Sebelum berangkat ke Medan Hoegeng mendapat info jika jadi pejabat di Medan akan amat berat karena akan datang pengusaha dunia hitam dengan suap yang menggiurkan.

Benar saja, saat Hoegeng tiba di Medan, datanglah seorang pengusaha dunia hitam yang mengatasnamakan dirinya “ketua panitia selamat datang” mengatakan rumah dan mobil baru telah disediakan untuk Hoegeng. Namun Hoegeng menolaknya. Pengusaha itupun melongo dibuatnya.

Hoegeng dan Meriyati dihadapkan dengan kerusuhan lagi. Puncaknya pada Februari 1958 saat sekelompok tentara yang tidak puas dengan Jakarta karena terlalu sentralis membentuk Pemerintahan Revolusioner Republik Indonesia (PRRI).

Pasukan pemberontak menghujani Polonia dengan mortar di mana beberapa korban berjatuhan, termasuk rombongan Hoegeng. Telepon rumah Hoegeng juga diputus saat itu oleh PRRI.

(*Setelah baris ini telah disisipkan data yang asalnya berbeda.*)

KG9_re.fbamodel (YunliEricHsieh/IMIC): Methane metabolism
Organism: an organism or community that the file does not name
6 reactions and 5 genes.
The model file names no subsystems; reactions are grouped by the subsystem or pathway that their identifiers have in BiGG, VMH, KEGG or MetaCyc.

reaction | equation | compartment | EC | gene rule | PMID
rxn00545_c0: ATP:D-fructose-6-phosphate 1-phosphotransferase | ATP + D-fructose-6-phosphate -> ADP + H+ + D-fructose-1,6-bisphosphate | cytosol | 2.7.1.11 | gene-HLX52_00165 | -
rxn00549_c0: D-Fructose-1,6-bisphosphate 1-phosphohydrolase | H2O + D-fructose-1,6-bisphosphate -> Phosphate + D-fructose-6-phosphate | cytosol | 3.1.3.11 | gene-HLX52_10200 | -
rxn00786_c0: D-fructose-1,6-bisphosphate D-glyceraldehyde-3-phosphate-lyase (glycerone-phosphate-forming) | D-fructose-1,6-bisphosphate <-> Glycerone-phosphate + Glyceraldehyde3-phosphate | cytosol | 4.1.2.13 | gene-HLX52_10455 | -
rxn04792_c0: S-(hydroxymethyl)glutathione dehydrogenase | NAD + S-(Hydroxymethyl)glutathione <-> NADH + H+ + S-Formylglutathione | cytosol | 1.-.-.-, 1.1.1.284 | gene-HLX52_09910 | -
rxn00377_c0: S-Formylglutathione hydrolase | H2O + S-Formylglutathione <-> GSH + Formate + H+ | cytosol | 3.1.2.12 | gene-HLX52_09915 | -
rxn04791_c0: S-(hydroxymethyl)glutathione synthase | GSH + Formaldehyde <-> S-(Hydroxymethyl)glutathione | cytosol | 4.4.1.22 | - | -

Genes: gene-HLX52_00165, gene-HLX52_10200, gene-HLX52_10455, gene-HLX52_09910, gene-HLX52_09915
One subsystem of blankName (QuantitativeBiology/ai-hackathon-humangem), a genome-scale metabolic model of Homo sapiens: 4157 reactions and 563 genes (part 12 of 19).

- digalactosylceramide [cytosol] <-> digalactosylceramide [lysosome]. MAR08216, no gene assigned.
- N-acetylgalactosamine [lysosome] -> N-acetylgalactosamine [cytosol]. MAR08370, no gene assigned.
- N-acetylgalactosamine [cytosol] <-> N-acetylgalactosamine [Golgi apparatus]. MAR08193, no gene assigned.
- N-acetylgalactosamine [cytosol] -> N-acetylgalactosamine [extracellular]. N-Acetylgalactosamine Export, no gene assigned. PMID 25901891.
- dAMP [cytosol] <-> dAMP [lysosome]. MAR08491, no gene assigned.
- maltose [cytosol] <-> maltose [lysosome]. MAR08588, no gene assigned.
- maltotriose [cytosol] <-> maltotriose [lysosome]. MAR08590, no gene assigned.
- methanol [cytosol] <-> methanol [lysosome]. MAR08753, no gene assigned.
- galactose [lysosome] -> galactose [cytosol]. MAR08765, no gene assigned.
- galactose [cytosol] <-> galactose [extracellular]. MAR04858, encoded by SLC2A3 or SLC2A1 or SLC2A8 or SLC2A2 or SLC2A10. PMID 11780753, 11882499, 12750891, 16669350, 1701966, 3399500.
- galactose [extracellular] + Na+ [extracellular] -> galactose [cytosol] + Na+ [cytosol]. MAR08876, encoded by SLC5A9.
- galactose [extracellular] + 2 H+ [extracellular] <-> galactose [cytosol] + 2 H+ [cytosol]. D-Galactose Transport via Proton Symport (EC 2.4.1.92), encoded by SLC5A1. PMID 11024018, 11034615, 12748858, 2490366, 8063771.
- galactose [extracellular] + 2 Na+ [extracellular] -> galactose [cytosol] + 2 Na+ [cytosol]. MAR08877, encoded by SLC5A1.
- UDP [cytosol] <-> UDP [lysosome]. MAR08858, no gene assigned.
- 6-deoxy-L-galactose [lysosome] -> 6-deoxy-L-galactose [cytosol]. MAR08875, no gene assigned.
- glucose [lysosome] -> glucose [cytosol]. MAR08885, no gene assigned.
- glucose [cytosol] <-> glucose [extracellular]. MAR05029, encoded by SLC2A3 or SLC2A9 or SLC2A1 or SLC2A11 or SLC2A8 or SLC2A5 or SLC2A12 or SLC2A6 or SLC2A2 or SLC2A14 or SLC2A4 or SLC2A7 or SLC2A10. PMID 11780753, 11780754, 11882499, 16314530, 16669350, 9770484.
- glucose [extracellular] + Na+ [extracellular] -> glucose [cytosol] + Na+ [cytosol]. MAR05450, encoded by SLC5A9 or SLC5A2 or SLC5A12 or SLC5A10 or SLC5A11. PMID 12748858.
- glucose [cytosol] <-> glucose [Golgi apparatus]. MAR07675, encoded by SLC2A1.
- glucose [cytosol] <-> glucose [endoplasmic reticulum]. MAR05027, encoded by SLC2A1. PMID 11780753, 11780754, 11882499, 16314530, 16669350, 9770484.
- glucose [endoplasmic reticulum] -> glucose [extracellular]. Glucose Transport via Membrane Vesicle (EC 3.2.1.31), no gene assigned. PMID 11882499.
- glucose [extracellular] + 2 Na+ [extracellular] -> glucose [cytosol] + 2 Na+ [cytosol]. MAR08884, encoded by SLC5A1.
- glucose [extracellular] + 2 H+ [extracellular] <-> glucose [cytosol] + 2 H+ [cytosol]. Transport of D-Glucose  via Proton Symport (EC 3.2.1.50), encoded by SLC5A1. PMID 11024018, 11034615, 12748858, 2490366, 8063771.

Saat itu ada anggota polisi yang mendatangi rumah Hoegeng dan menyerahkan baju cokelat berlumuran darah. Sontak Meriyati menangis histeris karena mengira baju itu adalah milik suaminya. Ternyata nama yang terbordir di baju tersebut adalah Sugeng.

Pada bulan Oktober 1959, Hoegeng diperintahkan mengikuti pendidikan Brimob di Porong. Hoegeng dilatih bersama beberapa rekannya. Tak lama pulang dari Porong, ia dimutasi ke Jakarta sebagai Kadit Reskrim Komisariat Daerah Kepolisian Republik Indonesia. Namun, Hoegeng tak pernah secara resmi melakukan serah terima jabatan itu.

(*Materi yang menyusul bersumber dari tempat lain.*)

## Further reactions
  L-Threonine => 2-Oxobutanoate. L-Threonine <=> 2-Oxobutanoate + Ammonia (R00996, EC 4.3.1.19). Catalysed by threonine dehydratase: SPAR_E01630; L-serine/L-threonine ammonia-lyase: SPAR_C00060, SPAR_I00050.
  L-Methionine => S-Adenosyl-L-methionine. Orthophosphate + Diphosphate + S-Adenosyl-L-methionine <=> ATP + L-Methionine + H2O (R00177, EC 2.5.1.6). Catalysed by S-adenosylmethionine synthetase: SPAR_D06780, SPAR_L02150.
  L-Arginine => L-Ornithine + Urea. L-Arginine + H2O <=> L-Ornithine + Urea (R00551, EC 3.5.3.1). Catalysed by arginase: SPAR_P01590.
  O-Phospho-L-homoserine => L-Threonine. O-Phospho-L-homoserine + H2O <=> L-Threonine + Orthophosphate (R01466, EC 4.2.3.1). Catalysed by threonine synthase: SPAR_C01050.
  D-erythro-3-Methylmalate => 2-Oxobutanoate. 2-Oxobutanoate + CO2 + NADH + H+ <=> D-erythro-3-Methylmalate + NAD+ (R00994, EC 1.1.1.85). Catalysed by 3-isopropylmalate dehydrogenase: SPAR_C00450.
  L-Arogenate => L-Phenylalanine. L-Arogenate <=> L-Phenylalanine + H2O + CO2 (R00691, EC 4.2.1.51). Catalysed by prephenate dehydratase: SPAR_N00200.
  O-Acetyl-L-serine + Hydrogen sulfide => L-Cysteine. O-Acetyl-L-serine + Hydrogen sulfide <=> L-Cysteine + Acetate (R00897, EC 2.5.1.47). Catalysed by cysteine synthase: SPAR_G02430; O-acetylhomoserine/O-acetylserine sulfhydrylase: SPAR_L03210.
  D-Ribose 5-phosphate => 5-Phospho-alpha-D-ribose 1-diphosphate. ATP + D-Ribose 5-phosphate <=> AMP + 5-Phospho-alpha-D-ribose 1-diphosphate (R01049, EC 2.7.6.1). Catalysed by ribose-phosphate pyrophosphokinase: SPAR_B00400, SPAR_E01780, SPAR_H00310, SPAR_K00400, SPAR_O00910.
  Pyruvate => Oxaloacetate. ATP + Pyruvate + HCO3- <=> ADP + Orthophosphate + Oxaloacetate (R00344, EC 6.4.1.1). Catalysed by pyruvate carboxylase: SPAR_B03160, SPAR_G01790.
  3-Methyl-2-oxobutanoic acid => alpha-Isopropylmalate. alpha-Isopropylmalate + CoA <=> Acetyl-CoA + 3-Methyl-2-oxobutanoic acid + H2O (R01213, EC 2.3.3.13). Catalysed by 2-isopropylmalate synthase: SPAR_N02070, SPAR_O02410.
  alpha-Isopropylmalate => (2R,3S)-3-Isopropylmalate. (2R,3S)-3-Isopropylmalate <=> alpha-Isopropylmalate (R10170, EC 4.2.1.33). Catalysed by 3-isopropylmalate dehydratase: SPAR_G02250.
  (2R,3S)-3-Isopropylmalate => 4-Methyl-2-oxopentanoate. (2R,3S)-3-Isopropylmalate + NAD+ <=> 4-Methyl-2-oxopentanoate + CO2 + NADH + H+ (R10052, EC 1.1.1.85). Catalysed by 3-isopropylmalate dehydrogenase: SPAR_C00450.
  L-Aspartate <=> Oxaloacetate. L-Aspartate + 2-Oxoglutarate <=> Oxaloacetate + L-Glutamate (R00355, EC 2.6.1.1). Catalysed by aspartate aminotransferase, cytoplasmic: SPAR_L00840; aspartate aminotransferase, mitochondrial: SPAR_K01070.
  L-Aspartate => L-Asparagine. ATP + L-Aspartate + L-Glutamine + H2O <=> AMP + Diphosphate + L-Asparagine + L-Glutamate (R00578, EC 6.3.5.4). Catalysed by asparagine synthase (glutamine-hydrolysing): SPAR_G03420, SPAR_P03890.
  L-Glutamate => L-Glutamine. ATP + L-Glutamate + Ammonia <=> ADP + Orthophosphate + L-Glutamine (R00253, EC 6.3.1.2). Catalysed by glutamine synthetase: SPAR_P02970.
  L-Threonine <=> Glycine. L-Threonine <=> Glycine + Acetaldehyde (R00751, EC 4.1.2.48). Catalysed by threonine aldolase: SPAR_E00280.
  Glycine <=> L-Serine. 5,10-Methylenetetrahydrofolate + Glycine + H2O <=> Tetrahydrofolate + L-Serine (R00945, EC 2.1.2.1). Catalysed by glycine hydroxymethyltransferase: SPAR_B03600, SPAR_L01140.
  L-Serine => Pyruvate. L-Serine <=> Pyruvate + Ammonia (R00220, EC 4.3.1.17, 4.3.1.19). Catalysed by threonine dehydratase: SPAR_E01630; L-serine/L-threonine ammonia-lyase: SPAR_C00060, SPAR_I00050.
  L-2-Aminoadipate => L-2-Aminoadipate 6-semialdehyde. L-2-Aminoadipate 6-semialdehyde + NADP+ + AMP + Diphosphate <=> L-2-Aminoadipate + NADPH + H+ + ATP (R11679, EC 1.2.1.95). Catalysed by L-2-aminoadipate reductase: SPAR_B02160.
  2-Oxoglutarate <=> L-Glutamate. L-Alanine + 2-Oxoglutarate <=> Pyruvate + L-Glutamate (R00258, EC 2.6.1.2). Catalysed by alanine transaminase: SPAR_D03240, SPAR_L01420.
  (S)-1-Pyrroline-5-carboxylate => L-Proline. L-Proline + NAD+ <=> (S)-1-Pyrroline-5-carboxylate + NADH + H+ (R01248, EC 1.5.1.2). Catalysed by pyrroline-5-carboxylate reductase: SPAR_E00940.
  O-Phospho-L-serine => L-Cysteine. O-Phospho-L-serine + Hydrogen sulfide <=> L-Cysteine + Orthophosphate (R07274, EC 2.5.1.47). Catalysed by cysteine synthase: SPAR_G02430.
  L-Histidinol => L-Histidine. L-Histidinol + 2 NAD+ + H2O <=> L-Histidine + 2 NADH + 2 H+ (R01158, EC 1.1.1.23). Catalysed by phosphoribosyl-ATP pyrophosphohydrolase / phosphoribosyl-AMP cyclohydrolase / histidinol dehydrogenase: SPAR_C00360.
  L-Leucine <=> 4-Methyl-2-oxopentanoate. L-Leucine + 2-Oxoglutarate <=> 4-Methyl-2-oxopentanoate + L-Glutamate (R01090, EC 2.6.1.42). Catalysed by branched-chain amino acid aminotransferase: SPAR_H02500, SPAR_J03240.

## Other genes on the map
  SPAR_D00710: Glt1 [K00264; EC 1.4.1.14]

## Modules complete in this genome
  Valine/isoleucine biosynthesis, pyruvate => valine / 2-oxobutanoate => isoleucine (M00019)
  Serine biosynthesis, glycerate-3P => serine (M00020)
  Shikimate pathway, phosphoenolpyruvate + erythrose-4P => chorismate (M00022)
  Tryptophan biosynthesis, chorismate => tryptophan (M00023)
  Phenylalanine biosynthesis, chorismate => phenylpyruvate => phenylalanine (M00024)
  Tyrosine biosynthesis, chorismate => HPP => tyrosine (M00025)
  Histidine biosynthesis, PRPP => histidine (M00026)
  Ornithine biosynthesis, glutamate => ornithine (M00028)
  Lysine biosynthesis, AAA pathway, 2-oxoglutarate => 2-aminoadipate => lysine (M00030)
  Cysteine biosynthesis, homocysteine + serine => cysteine (M00338)
  Citrate cycle, first carbon oxidation, oxaloacetate => 2-oxoglutarate (M00010)
  Glycolysis, core module involving three-carbon compounds (M00002)
  PRPP biosynthesis, ribose-5P => PRPP (M00005)
  Lysine biosynthesis, 2-oxoglutarate => 2-oxoadipate (M00433)
  Pentose phosphate pathway, non-oxidative phase, fructose-6P => ribose-5P (M00007)
  Proline biosynthesis, glutamate => proline (M00015)
  Methionine biosynthesis, aspartate => homoserine => methionine (M00017)
  Threonine biosynthesis, aspartate => homoserine => threonine (M00018)
  Isoleucine biosynthesis, threonine => 2-oxobutanoate => isoleucine (M00570)
  Leucine biosynthesis, 2-oxoisovalerate => 2-oxoisocaproate (M00432)
  Arginine biosynthesis, ornithine => arginine (M00844)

Meriyati mencari ide untuk mendapatkan uang tambahan. Kemudian ia mendirikan toko bunga yang diberi nama “Leilani” diambil dari bahasa Hawai yang artinya “bunga surga”

“Kami coba di garasi. Saya mencari bloemist yang terkenal. Dengan sangat sangat sederhana, saya mulai toko bunga itu dengan lambat laun menjadi cukup banyak pelanggan,” Kata Meriyati

Pada tahun 1960, Hoegeng dipanggil oleh Menko Keamana Nasional dan ditanya apakah ia bersedia menjabat Kepala Jawatan Imigrasi. Sebab pada saat itu, Imigrasi sudah dikuasi oleh orang-orang Non-Imigrasi. Hoegeng menjawab siap dengan tanggung jawab itu.

Presiden Soekarno menganggap pembentukan Federasi Malaysia (sekarang Malaysia) merupakan ‘boneka Inggris’. Malaysia dianggap merupakan kolonialisme dan imperialisme dalam bentuk baru. Serta dianggap bisa menjadi gangguan keamanan bagi Indonesia.

“Suatu waktu di Imigrasi dilakukan pelatihan untuk ikut sebagai sukarelawan dalam rangka Dwikora selama seminggu di perbatasan Riau. Kami berangkat dengan grup angkatan laut. grup kami kira kira berisi 20 orang. Bahkan kami dilepas oleh Bung Karno. Itu juga suatu pengalaman yang mengesankan bagi saya.” Kisah Meriyati.